UPDATE 1-Eight firms must face deal collusion lawsuit -U.S. judge
* Apollo, Providence dismissed from case, eight remain
* Bain, Blackstone, Carlyle, Goldman, others still in case
* Shareholders allege conspiracy not to "jump" others' deals
July 18 (Reuters) - A federal judge on Thursday allowed investors to pursue a closely watched lawsuit accusing several of the world's largest private equity firms of colluding to depress prices on companies they sought to buy.
While dismissing two defendants from the case, U.S. District Judge Edward Harrington in Boston on Thursday allowed claims on whether eight other defendants were part of an overarching conspiracy not to outbid each other after transactions were announced, a practice known as "jumping."

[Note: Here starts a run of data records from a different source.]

One subsystem of iPfu, Genome-scale metabolic model of Pyrococcus furiosus Strain DSM 3638 (zhanglab/GEM-iPfu), a genome-scale metabolic model of an organism or community that the file does not name: 5 reactions and 3 genes.

- H2O + AMP -> alpha-D-Ribose 5-phosphate (R5P) + Adenine in the cytosol. AMP phosphoribohydrolase (EC 3.2.2.4), encoded by PF0166.
- ATP + alpha-D-Ribose 5-phosphate (R5P) -> AMP + 5-Phospho-alpha-D-ribose 1-diphosphate (PRPP) in the cytosol. ATP:D-ribose-5-phosphate diphosphotransferase (EC 2.7.6.1), encoded by PF0236.
- H2O + ITP -> Diphosphate + IMP in the cytosol. Inosine 5-triphosphate pyrophosphohydrolase (EC 3.6.1.8), encoded by PF0249. PMID 10404228. "Biochemical analysis shows that this enzyme in Methanocaldococcus jannaschii (MJ_0226) is a novel nucleotide triphosphatase that can efficiently hydrolyze nonstandard nucleotides such as XTP to XMP or ITP to IMP, but not the standard nucleotides. Xanthine triphosphate (XTP) is so far the best substrate for Mj0226 protein, followed by ITP, GTP or dGTP, both of which are hydrolyzed ~100-fold less efficiently than XTP, and, finally, ATP, CTP, and TTP, which are hydrolyzed the least well. dITP is proposed to be similar to ITP. [pmid:10404228]"
- H2O + IMP <-> 5-Formamido-1-(5-phospho-D-ribosyl)imidazole-4-carboxamide in the cytosol. IMP cyclohydrolase (PurO?) (EC 3.5.4.10), no gene assigned. PMID 22168471. "Gapfill for producing IMP from FAICAR, the enzyme (ec:3.5.4.10) lost in Pfu, but occurred in A501. Pyrococcus furiosus, as well as P. abyssi, P. horikoshii and T. sibiricus, are apparently purine-biosynthesizing organisms with no evidence of any known IMP cyclohydrolase gene. (pmid:22168471). Required for the production of biomass in Pfu"
- H2O + dITP -> Diphosphate + 2'-Deoxyinosine 5'-phosphate in the cytosol. 2'-Deoxyinosine-5'-triphosphate pyrophosphohydrolase (dITPase) (EC 3.6.1.66), encoded by PF0249. PMID 10404228. "Biochemical analysis shows that this enzyme in Methanocaldococcus jannaschii (MJ_0226) is a novel nucleotide triphosphatase that can efficiently hydrolyze nonstandard nucleotides such as XTP to XMP or ITP to IMP, but not the standard nucleotides. Xanthine triphosphate (XTP) is so far the best substrate for Mj0226 protein, followed by ITP, GTP or dGTP, both of which are hydrolyzed ~100-fold less efficiently than XTP, and, finally, ATP, CTP, and TTP, which are hydrolyzed the least well. dITP is proposed to be similar to ITP. [pmid:10404228]"

Genes: PF0166, PF0249, PF0236

Subsystem: "Nucleotide metabolism, Purine metabolism"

Harrington rejected requests by Bain Capital Partners LLC, Blackstone Group LP, Carlyle Group LP, Goldman Sachs Group Inc's private equity arm, KKR & Co, Silver Lake Partners, Thomas H. Lee Partners LP and TPG Capital Management LP to be dismissed from the lawsuit.
He said the evidence was strong enough to allow claims that these firms were not acting independently when deciding not to jump each other's bids.
Apollo Global Management LLC and Providence Equity Partners Inc, in contrast, won dismissal.
The plaintiffs include shareholders in formerly publicly traded companies that were bought by the private equity firms between 2003 and 2007.
They had accused the firms of conspiring to deflate prices, sometimes by 10 percent, in 27 transactions valued at roughly a quarter trillion dollars.
Among the target companies were casino operator Harrah's, hospital chain HCA, pipeline operator Kinder Morgan, arts and crafts retailer Michaels Stores, toy store chain Toys 'R' Us, power company TXU and Spanish language network Univision.
Much of the case was built on emails that the plaintiffs said reflected an implicit understanding, described in one email as "club etiquette," not to interfere with each others' deals.
Christopher Burke, a lawyer for the shareholders, did not immediately respond to a request for comment.
Joseph Tringali, who has argued in court on behalf of the defendants, was not immediately available for comment.
An Apollo spokeswoman had no immediate comment. A Providence spokesman did not immediately respond to a request for comment.
The case is Dahl et al v. Bain Capital Partners LLC et al, U.S. District Court, District of Massachusetts, No. 07-12388.